Part Casablanca-style international adventure set in a world on the brink of war, part Agatha Christie-like murder-mystery chamber-piece, The Lady Vanishes is perhaps the closest thing the master ever got to a message movie. It combines the rollicking adventure of Hitch’s chase movie spectaculars like North By Northwest with the Freudian intrigue of films like Vertigo and Spellbound while throwing in an impassioned call to action aimed at a timid Britain waving on the brink of war.
When a convivial english governess, Mrs. Froy (May Whitty), suddenly vanishes aboard an express train bound for London, Iris (Margeret Lockwood) seems to be not just the only person to notice, but also the only one to have seen her in the first place. The dopey Italian magician and the Eastern-European widow sharing Iris and Mrs. Froy’s coach claim complete ignorance while passing German psychoanalyst Dr. Hartz (Paul Lukas) is quick to diagnose Iris as suffering from hallucinations. Adept as ever at mining the inherent queasiness and alarm of being stuck amidst crowds of strangers in constantly moving modern spaces, Hithcock portrays Iris’s fellow passengers as dangerously ambiguous — simultaneously innocuous and sinister in their foreign mannerisms and customs. Much clearer in their characterizations, the other English citizens aboard the train are all charming dolts too concerned about making it home in time for the cricket match or not mussing up their professional lives to intervene in even the most minor way against a murder plot.

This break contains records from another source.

One subsystem of 2702.148 (emmamglass/bacterialvaginosis_interactions), a genome-scale metabolic model of Gardnerella vaginalis: 12 reactions and 14 genes.
The model file names no subsystems; reactions are grouped by the subsystem or pathway that their identifiers have in BiGG, VMH, KEGG or MetaCyc.

- H2O + NAD -> AMP + 2 H+ + Nicotinamide ribonucleotide in the cytosol. NAD diphosphatase (EC 3.6.1.22, 3.6.1.9), encoded by poc:NCTC13071_01717.
- Nicotinamide ribonucleotide + H2O <-> NH3 + Nicotinate ribonucleotide in the cytosol. Nicotinamide-D-ribonucleotide amidohydrolase (EC 3.5.1.42), encoded by gva:HMPREF0424_1022.
- PPi + Nicotinate ribonucleotide <-> Niacin + PRPP in the cytosol. Nicotinate Phosphoribosyltransferase (EC 2.4.2.11), encoded by gva:HMPREF0424_0330 or aaxa:NCTC10138_01451.
- H2O + Nicotinamide <-> NH3 + Niacin in the cytosol. Nicotinamidase (EC 3.5.1.19, 3.5.1.4), encoded by tch:CHITON_0757 or tep:TepRe1_1603.
- H2O + Deamido-NAD <-> AMP + 2 H+ + Nicotinate ribonucleotide in the cytosol. Deamino-NAD+ nucleotidohydrolase (EC 3.6.1.22, 3.6.1.9), encoded by poc:NCTC13071_01717.
- ATP + Nicotinate ribonucleotide -> PPi + Deamido-NAD in the cytosol. Atp:Nicotinamide-Nucleotide Adenylyltransferase, Nucleus (EC 2.7.7.1, 2.7.7.18), encoded by mul:MUL_3692 or gva:HMPREF0424_1016.
- Deamido-NAD + H2O + ATP + L-Glutamine -> NAD + PPi + AMP + L-Glutamate + 2 H+ in the cytosol. Nad(+) Synthase (Glutamine-Hydrolysing) (EC 6.3.5.1), encoded by gva:HMPREF0424_0887.
- H2O + Nicotinate ribonucleotide -> Nicotinate D-ribonucleoside + Phosphate in the cytosol. Nicotinate D-ribonucleotide phosphohydrolase (EC 3.1.3.5), encoded by bana:BARAN1_0251.
- ATP + Nicotinamide ribonucleotide <-> NAD + PPi in the cytosol. Atp:Nicotinamide-Nucleotide Adenylyltransferase, Nucleus (EC 2.7.7.1, 2.7.7.18), encoded by mul:MUL_3692 or gva:HMPREF0424_1016.
- H2O + Nicotinamide ribonucleotide <-> Phosphate + N-Ribosylnicotinamide in the cytosol. Nicotinamide ribonucleotide phosphohydrolase (EC 3.1.3.5), encoded by bana:BARAN1_0251.
- N-Ribosylnicotinamide + H2O -> Nicotinamide + H+ + beta-D-Ribofuranose in the cytosol. N-ribosylnicotinamide ribohydrolase (EC 3.2.2.-, 3.2.2.1), encoded by gva:HMPREF0424_0319 or gva:HMPREF0424_0577 or gva:HMPREF0424_1044.
- ATP + NAD <-> NADP + ADP + H+ in the cytosol. Rxnbwi-19.X (EC 2.7.1.23), encoded by gva:HMPREF0424_0680.

Subsystem: Nicotinate and nicotinamide metabolism
AIHDUDPMG: anteisoheptadecanoyl-UDP-glucosyltransferase (monoglucosyl) | 1,2-Dianteisoheptadecanoyl-sn-glycerol + UDPglucose ⇌ H+ + Monoglucosyl-1,2 dianteisoheptadecanoylglycerol + UDP | cytosol | - | 525258.3.peg.1337 | -
AIHDUPDG: anteisoheptadecanoyl-UDP-glucosyltransferase (diglucosyl) | Monoglucosyl-1,2 dianteisoheptadecanoylglycerol + UDPglucose ⇌ Diglucosyl-1,2 dianteisoheptadecanoylglycerol + H+ + UDP | cytosol | - | 525258.3.peg.1337 | -
AIHPDCOATA: 14-methyl-hexa-decanoyl-ACP[acyl-carrier-protein] transferase | 14-methyl-hexa-decanoyl-ACP + CoA ⇌ acyl carrier protein + fa12coa,Anteiso-C17:0 CoA Anteisoheptadecanoyl-CoA | cytosol | 2.3.1.180 | 525258.3.peg.3200 | -
2MBCOATA: 2-methylbutanoyl-CoA[acyl-carrier-protein] transferase | 2-methylbutanoyl-CoA(4-) + acyl carrier protein ⇌ 2-methylbutanoyl-ACP,2-methylbutyryl-ACP + CoA | cytosol | 2.3.1.180 | 525258.3.peg.3200 | -
AIPDCOATA: 12-methyl-tetra-decanoyl-ACP[acyl-carrier-protein] transferase | 12-methyl-tetra-decanoyl-ACP + CoA ⇌ acyl carrier protein + fa4coa,Anteiso-C15:0 CoA Anteisopentadecanoyl-CoA | cytosol | 2.3.1.180 | 525258.3.peg.3200 | -
IBCOATA: 2-methylpropionyl-CoA[acyl-carrier-protein] transferase | acyl carrier protein + isobutyryl-CoA(4-) ⇌ 2-methylpropionyl-ACP,isobutyryl-ACP + CoA | cytosol | 2.3.1.180 | 525258.3.peg.3200 | -
IHDCOATA: 14-methyl-pentadecanoyl-ACP[acyl-carrier-protein] transferase | 14-methyl-pentadecanoyl-ACP + CoA ⇌ acyl carrier protein + fa6coa,Iso-C16:0 CoA Isohexadecanoyl-CoA | cytosol | 2.3.1.180 | 525258.3.peg.3200 | -
IHPDCOATA: 15-methyl-hexa-decanoyl-ACP[acyl-carrier-protein] transferase | 15-methyl-hexa-decanoyl-ACP + CoA ⇌ acyl carrier protein + fa11coa, Iso-C17:0 CoA Isoheptadecanoyl-CoA | cytosol | 2.3.1.180 | 525258.3.peg.3200 | -
IPDCOATA: 13-methyl-tetra-decanoyl-ACP[acyl-carrier-protein] transferase | 13-methyl-tetra-decanoyl-ACP + CoA ⇌ acyl carrier protein + fa3coa,Iso-C15:0 CoA Isopentadecanoyl-CoA | cytosol | 2.3.1.180 | 525258.3.peg.3200 | -
ITDCOATA: 12-methyl-tridecanoyl-ACP[acyl-carrier-protein] transferase | 12-methyl-tridecanoyl-ACP + CoA ⇌ acyl carrier protein + fa1coa,Iso-C14:0 CoA Isotetradecanoyl-CoA | cytosol | 2.3.1.180 | 525258.3.peg.3200 | -
IVCOATA: 3-methylbutanoyl-CoA[acyl-carrier-protein] transferase | acyl carrier protein + Isovaleryl-CoA ⇌ 3-methylbutanoyl-ACP,isovaleryl-ACP + CoA | cytosol | 2.3.1.180 | 525258.3.peg.3200 | -
PMTCOATA: hexadecanoyl-ACP[acyl-carrier-protein] transferase | CoA + Palmitoyl-ACP (n-C16:0ACP) ⇌ acyl carrier protein + Palmitoyl-CoA (n-C16:0CoA) | cytosol | 2.3.1.180 | 525258.3.peg.3200 | -
STCOATA: stearyl-ACP[acyl-carrier-protein] transferase | CoA + Octadecanoyl-ACP (n-C18:0ACP) ⇌ acyl carrier protein + Stearoyl-CoA (n-C18:0CoA) | cytosol | 2.3.1.180 | 525258.3.peg.3200 | -
TDCOATA: tetradecanoyl-ACP[acyl-carrier-protein] transferase | CoA + Myristoyl-ACP (n-C14:0ACP) ⇌ acyl carrier protein + Tetradecanoyl-CoA (n-C14:0CoA) | cytosol | 2.3.1.180 | 525258.3.peg.3200 | -
ACOAAGPAT140: myristoyl-1-acylglycerol-3-phosphate O-acyltransferase | 1-tetradecanoyl-sn-glycerol 3-phosphate + Tetradecanoyl-CoA (n-C14:0CoA) → CoA + 1,2-ditetradecanoyl-sn-glycerol 3-phosphate | cytosol | 2.3.1.51 | 525258.3.peg.2366 or 525258.3.peg.2476 | -
DASYN140: CDP-diacylglycerol synthetase (n-C14:0) | CTP + H+ + 1,2-ditetradecanoyl-sn-glycerol 3-phosphate → CDP-1,2-ditetradecanoylglycerol + Diphosphate | cytosol | 2.7.7.41 | 525258.3.peg.2783 | -
PGSA140: Phosphatidylglycerol synthase (n-C14:0) | CDP-1,2-ditetradecanoylglycerol + Glycerol 3-phosphate → CMP + H+ + Phosphatidylglycerophosphate (ditetradecanoyl, n-C14:0) | cytosol | 2.7.8.5 | 525258.3.peg.3050 | -
PGPP140: phosphatidylglycerol phosphate phosphatase (n-C14:0) | H2O + Phosphatidylglycerophosphate (ditetradecanoyl, n-C14:0) → Phosphatidylglycerol (ditetradecanoyl, n-C14:0) + phosphate | cytosol | 3.1.3.27 | 525258.3.peg.1351 | -
CLPNS140: myristoyl-cardiolipin synthase | 2 Phosphatidylglycerol (ditetradecanoyl, n-C14:0) ⇌ cardiolipin (tetratetradecanoyl, n-C14:0) + Glycerol | cytosol | 2.7.8.- | 525258.3.peg.92 or 525258.3.peg.973 | -
CLPNS160: palmitoyl-cardiolipin synthase | 2 Phosphatidylglycerol (dihexadecanoyl, n-C16:0) ⇌ cardiolipin (tetrahexadecanoyl, n-C16:0) + Glycerol | cytosol | 2.7.8.- | 525258.3.peg.92 or 525258.3.peg.973 | -
CLPNS180: stearoyl-cardiolipin synthase | 2 Phosphatidylglycerol (dioctadecanoyl, n-C18:0) ⇌ cardiolipin (tetraoctadecanoyl, n-C18:0) + Glycerol | cytosol | 2.7.8.- | 525258.3.peg.92 or 525258.3.peg.973 | -
CLPNSAI15: anteisopentadecanoyl-cardiolipin synthase | 2 Phosphatidylglycerol (12-methyl-tetradecanoyl, anteiso-C15) ⇌ cardiolipin (12-methyl-tetradecanoyl, anteiso-C15) + Glycerol | cytosol | 2.7.8.- | 525258.3.peg.92 or 525258.3.peg.973 | -
CLPNSAI17: anteisoheptadecanoyl-cardiolipin synthase | 2 Phosphatidylglycerol (14-methyl-hexadecanoyl, anteiso-C17) ⇌ cardiolipin (14-methyl-hexadecanoyl, anteiso-C17) + Glycerol | cytosol | 2.7.8.- | 525258.3.peg.92 or 525258.3.peg.973 | -
CLPNSI14: isotetradecanoyl-cardiolipin synthase | 2 Phosphatidylglycerol (12-methyltridecanoyl, iso-C14) ⇌ cardiolipin (12-methyl-tridecanoyl, iso-C14) + Glycerol | cytosol | 2.7.8.- | 525258.3.peg.92 or 525258.3.peg.973 | -
CLPNSI15: isopentadecanoyl-cardiolipin synthase | 2 Phosphatidylglycerol (13-methyltetradecanoyl, iso-C15) ⇌ cardiolipin (13-methyl-tetradecanoyl, iso-C15) + Glycerol | cytosol | 2.7.8.- | 525258.3.peg.92 or 525258.3.peg.973 | -
CLPNSI16: isohexadecanoyl-cardiolipin synthase | 2 Phosphatidylglycerol (14-methylpentadecanoyl, iso-C16) ⇌ cardiolipin (14-methyl-pentadecanoyl, iso-C16) + Glycerol | cytosol | 2.7.8.- | 525258.3.peg.92 or 525258.3.peg.973 | -
CLPNSI17: isoheptadecanoyl-cardiolipin synthase | 2 Phosphatidylglycerol (15-methyl-hexadecanoyl, iso-C17) ⇌ cardiolipin (15-methyl-hexadecanoyl, iso-C17) + Glycerol | cytosol | 2.7.8.- | 525258.3.peg.92 or 525258.3.peg.973 | -
GLYK: Glycerol Kinase | ATP + Glycerol → ADP + Glycerol 3-phosphate + H+ | cytosol | 2.7.1.30 | 525258.3.peg.2088 or 525258.3.peg.2996 | -
G3PAT120: glycerol-3-phosphate acyltransferase (C12:0) | Dodecanoyl-ACP (n-C12:0ACP) + Glycerol 3-phosphate → 1-acyl-sn-glycerol 3-phosphate(2-) + acyl carrier protein | cytosol | 2.3.1.15 | 525258.3.peg.1411 and 525258.3.peg.3203 | -
AGPAT120: 1-tetradecanoyl-sn-glycerol 3-phosphate O-acyltransferase (n-C12:0) | 1-acyl-sn-glycerol 3-phosphate(2-) + Dodecanoyl-ACP (n-C12:0ACP) → acyl carrier protein + 1,2-didodecanoyl-sn-glycerol 3-phosphate | cytosol | 2.3.1.51 | 525258.3.peg.2366 or 525258.3.peg.2476 | -
DASYN120: CDP-diacylglycerol synthetase (n-C12:0) | CTP + H+ + 1,2-didodecanoyl-sn-glycerol 3-phosphate → CDP-1,2-didodecanoylglycerol + Diphosphate | cytosol | 2.7.7.41 | 525258.3.peg.2783 | -
PGSA120: Phosphatidylglycerol synthase (n-C12:0) | CDP-1,2-didodecanoylglycerol + Glycerol 3-phosphate → CMP + H+ + Phosphatidylglycerophosphate (didodecanoyl, n-C12:0) | cytosol | 2.7.8.5 | 525258.3.peg.3050 | -
PGPP120: phosphatidylglycerol phosphate phosphatase (n-C14:0) | H2O + Phosphatidylglycerophosphate (didodecanoyl, n-C12:0) → Phosphatidylglycerol (didodecanoyl, n-C12:0) + phosphate | cytosol | 3.1.3.27 | 525258.3.peg.1351 | -
LPLIPAL1A120: Lysophospholipase L1 (2-acylglycerophosphotidate, n-C12:0) | 1-acyl-sn-glycerol 3-phosphate(2-) + H2O → laurate + Glycerol 3-phosphate + H+ | cytosol | 3.1.1.5 | 525258.3.peg.2218 | -
G3PAT140: glycerol-3-phosphate acyltransferase (C14:0) | Glycerol 3-phosphate + Myristoyl-ACP (n-C14:0ACP) → 1-tetradecanoyl-sn-glycerol 3-phosphate + acyl carrier protein | cytosol | 2.3.1.15 | 525258.3.peg.1411 and 525258.3.peg.3203 | -
AGPAT140: 1-tetradecanoyl-sn-glycerol 3-phosphate O-acyltransferase (n-C14:0) | 1-tetradecanoyl-sn-glycerol 3-phosphate + Myristoyl-ACP (n-C14:0ACP) → acyl carrier protein + 1,2-ditetradecanoyl-sn-glycerol 3-phosphate | cytosol | 2.3.1.51 | 525258.3.peg.2366 or 525258.3.peg.2476 | -
LPLIPAL1A140: Lysophospholipase L1 (2-acylglycerophosphotidate, n-C14:0) | 1-tetradecanoyl-sn-glycerol 3-phosphate + H2O → Glycerol 3-phosphate + H+ + tetradecanoate (n-C14:0) | cytosol | 3.1.1.5 | 525258.3.peg.2218 | -
G3PAT141: glycerol-3-phosphate acyltransferase (C14:1) | Glycerol 3-phosphate + cis-tetradec-7-enoyl-[acyl-carrier protein] (n-C14:1) → 1-tetradec-7-enoyl-sn-glycerol 3-phosphate + acyl carrier protein | cytosol | 2.3.1.15 | 525258.3.peg.1411 and 525258.3.peg.3203 | -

The rare Hitchcock film to take its time setting the story in motion, the film’s first third is a sly comedy of manners dedicated to lampooning British cluelessness in the face of continental customs and liberal sexuality. Stuck in a hotel during an avalanche the characters are first introduced awkwardly avoiding the flirtatious maid and condescendingly dismissing the accented english of the concierge. In a post-Brexit Britain once more focused on choosing isolation as its dominant policy, the film’s diagnosis of British elitism and cowardice has barely aged a day. “They can’t do anything to us, we’re British subjects!” one character yells towards the end of the film moments before getting shot — a distant echo of today’s pro-leavers claim to British infallibility.